Faut-il s'attendre à des bouleversements lors du prochain renouvellement sénatorial ?

Rien n'est jamais gagné. Je fais donc campagne pour éviter de mauvaises surprises. Il faut expliquer aux élus locaux notre action pour contrôler le gouvernement et les représenter. Beaucoup sont déconcertés par un exécutif qui avance à petit pas, sans boussole et sans majorité. Et puis, les Français sont perturbés par l'image dégradée de l'Assemblée nationale du fait de l'attitude de certains députés. Je crois que le Sénat est un pôle de stabilité dans notre République si ballotée en ce moment.

Les candidats « Horizons », le parti d'Édouard Philippe, peuvent-ils créer la surprise ?

Je ne crois pas à de grands bouleversements. Édouard Philippe fera sûrement élire quelques sénateurs grâce à son tissu d'élus locaux.
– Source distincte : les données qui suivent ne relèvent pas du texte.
Pathway: L-homocysteine biosynthesis
Organism: Brucella suis biovar 1 (strain 1330)

Class: Amino-acid biosynthesis

Sub-pathway: L-homocysteine from S-adenosyl-L-homocysteine
Step 1 of 1: Adenosylhomocysteinase, gene ahcY (BR2097), UniProt Q8FXZ7, EC 3.13.2.1
  S-adenosyl-L-homocysteine + H2O = L-homocysteine + adenosine [RHEA:21708]
  Cofactors: NAD(+)
  Location: Cytoplasm
  Function: May play a key role in the regulation of the intracellular concentration of adenosylhomocysteine.
  Evidence for the pathway: by sequence model
Pathway: L-leucine biosynthesis
Organism: Pyrobaculum neutrophilum (strain DSM 2338 / JCM 9278 / NBRC 100436 / V24Sta) (Thermoproteus neutrophilus)

Class: Amino-acid biosynthesis

Sub-pathway: L-leucine from 3-methyl-2-oxobutanoate
Step 2 of 4: 3-isopropylmalate dehydratase large subunit, gene leuC (Tneu_0824), UniProt B1YD98, EC 4.2.1.33
  (2R,3S)-3-isopropylmalate = (2S)-2-isopropylmalate [RHEA:32287]
  Cofactors: [4Fe-4S] cluster
  Function: Catalyzes the isomerization between 2-isopropylmalate and 3-isopropylmalate, via the formation of 2-isopropylmaleate.
  Evidence for the pathway: by sequence model
Step 2 of 4: 3-isopropylmalate dehydratase small subunit, gene leuD (Tneu_0831), UniProt B1YDA5, EC 4.2.1.33
  (2R,3S)-3-isopropylmalate = (2S)-2-isopropylmalate [RHEA:32287]
  Evidence for the pathway: by sequence model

Nous verrons quel sera leur positionnement au Sénat.

Vous-même, vous êtes candidat à un nouveau mandat dans une assemblée où vous avez été élu pour la première fois en 1986. Qu'est-ce qui vous motive encore ?

Faire les choses avec la même passion qu'au premier jour. Je ne suis jamais autant heureux que lorsque je me retrouve à la table d'un conseil municipal. J'aime les campagnes, j'aime les gens. Mon baromètre politique, ce sont les 35.000 communes.
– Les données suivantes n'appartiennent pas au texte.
L-lysine biosynthesis via DAP pathway in Staphylococcus epidermidis (strain ATCC 12228 / FDA PCI 1200)

Class: Amino-acid biosynthesis

Sub-pathway: (S)-tetrahydrodipicolinate from L-aspartate
Step 3 of 4: 4-hydroxy-tetrahydrodipicolinate synthase, gene dapA (SE_1075), UniProt Q8CP96, EC 4.3.3.7
  L-aspartate 4-semialdehyde + pyruvate = (2S,4S)-4-hydroxy-2,3,4,5-tetrahydrodipicolinate + H2O + H(+) [RHEA:34171]
  Location: Cytoplasm
  Function: Catalyzes the condensation of (S)-aspartate-beta-semialdehyde [(S)-ASA] and pyruvate to 4-hydroxy-tetrahydrodipicolinate (HTPA).
  Evidence for the pathway: by sequence model
Step 4 of 4: 4-hydroxy-tetrahydrodipicolinate reductase, gene dapB (SE_1076), UniProt Q8CP95, EC 1.17.1.8
  (S)-2,3,4,5-tetrahydrodipicolinate + NAD(+) + H2O = (2S,4S)-4-hydroxy-2,3,4,5-tetrahydrodipicolinate + NADH + H(+) [RHEA:35323]
  (S)-2,3,4,5-tetrahydrodipicolinate + NADP(+) + H2O = (2S,4S)-4-hydroxy-2,3,4,5-tetrahydrodipicolinate + NADPH + H(+) [RHEA:35331]
  Location: Cytoplasm
  Evidence for the pathway: by sequence model

Sub-pathway: LL-2,6-diaminopimelate from (S)-tetrahydrodipicolinate (acetylase route)
Step 1 of 3: 2,3,4,5-tetrahydropyridine-2,6-dicarboxylate N-acetyltransferase, gene dapH (SE_1077), UniProt Q8CSM7, EC 2.3.1.89
  (S)-2,3,4,5-tetrahydrodipicolinate + acetyl-CoA + H2O = L-2-acetamido-6-oxoheptanedioate + CoA [RHEA:13085]
  Function: Catalyzes the transfer of an acetyl group from acetyl-CoA to tetrahydrodipicolinate.
  Evidence for the pathway: by sequence model

Sub-pathway: LL-2,6-diaminopimelate from (S)-tetrahydrodipicolinate (succinylase route)
Step 3 of 3: Succinyl-diaminopimelate desuccinylase, gene dapE (SE_0216), UniProt Q8CQC2, EC 3.5.1.18
  N-succinyl-(2S,6S)-2,6-diaminopimelate + H2O = (2S,6S)-2,6-diaminopimelate + succinate [RHEA:22608]
  Cofactors: Zn(2+), Co(2+)
  Evidence for the pathway: by similarity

Ce sera donc le dernier mandat ?

Je n'en sais rien. Pour l'instant, j'ai le sentiment d'être utile, j'ai l'énergie, je veux servir.

Qui seraient vos invités rêvés (personnages morts ou vivants) dans un dîner parfait ?
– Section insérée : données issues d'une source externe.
Glycine biosynthesis in Ruegeria pomeroyi (strain ATCC 700808 / DSM 15171 / DSS-3) (Silicibacter pomeroyi)

Class: Amino-acid biosynthesis

Sub-pathway: glycine from L-serine
Step 1 of 1: Serine hydroxymethyltransferase, gene glyA1 (SPO1572), UniProt Q5LPA8, EC 2.1.2.1
  (6R)-5,10-methylene-5,6,7,8-tetrahydrofolate + glycine + H2O = (6S)-5,6,7,8-tetrahydrofolate + L-serine [RHEA:15481]
  Cofactors: pyridoxal 5'-phosphate
  Location: Cytoplasm
  Evidence for the pathway: by sequence model
Pathway: glycine biosynthesis
Organism: Rhizorhabdus wittichii (strain DSM 6014 / CCUG 31198 / JCM 15750 / NBRC 105917 / EY 4224 / RW1) (Sphingomonas wittichii)

Class: Amino-acid biosynthesis

Sub-pathway: glycine from L-serine
Step 1 of 1: Serine hydroxymethyltransferase, gene glyA (Swit_1131), UniProt A5V5D1, EC 2.1.2.1
  (6R)-5,10-methylene-5,6,7,8-tetrahydrofolate + glycine + H2O = (6S)-5,6,7,8-tetrahydrofolate + L-serine [RHEA:15481]
  Cofactors: pyridoxal 5'-phosphate
  Location: Cytoplasm
  Function: Catalyzes the reversible interconversion of serine and glycine with tetrahydrofolate (THF) serving as the one-carbon carrier. This reaction serves as the major source of one-carbon groups required for the biosynthesis of purines, thymidylate, methionine, and other important biomolecules. Also exhibits THF-independent aldolase activity toward beta-hydroxyamino acids, producing glycine and aldehydes, via a retro-aldol mechanism.
  Evidence for the pathway: by sequence model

Martin Luther King, ce personnage me fascine depuis mon adolescence. Et Jean Moulin, un parcours, un modèle, une passion pour la France. Une rue porte son nom à Rambouillet (ndlr, Gérard Larcher fut maire de la sous-préfecture des Yvelines pendant 28 ans) car il a été préfet d'Eure-et-Loir, le département voisin.

En quoi souhaiteriez-vous vous réincarner ?

Je ne crois pas à la réincarnation.

Qu'aimeriez-vous sur votre épitaphe ?

 Rien

Et si c'était à refaire, quel métier aimeriez-vous ?

Vétérinaire, le mien. J'ai appris de ma formation qu'il faut poser un diagnostic et proposer un traitement. C'est peut-être ce qui manque à la politique aujourd'hui.

De quoi rêviez-vous enfant ?

D'être agriculteur-éleveur. Je n'ai pas tout à fait réussi !

Où aimeriez-vous être en 2027 ?

Là où je pourrai être utile.

Portrait- Gérard Larcher, l'art de se réinventer

La photo est cachée derrière une autre sur la cheminée de son bureau de président du Sénat. Gérard Larcher aime la montrer à ses visiteurs avec un petit sourire en coin. On y voit sur ce document en noir et blanc de la séance inaugurale du Sénat en 1996 le jeune (37 ans) sénateur des Yvelines, élu pour la première fois en 1986, et l'autre benjamin (35 ans) de la Haute-Assemblée Jean-Luc Mélenchon, son collègue socialiste de l'Essonne avec son collier de barbe entourant le président de l'époque Alain Poher. Autre temps, autre histoire.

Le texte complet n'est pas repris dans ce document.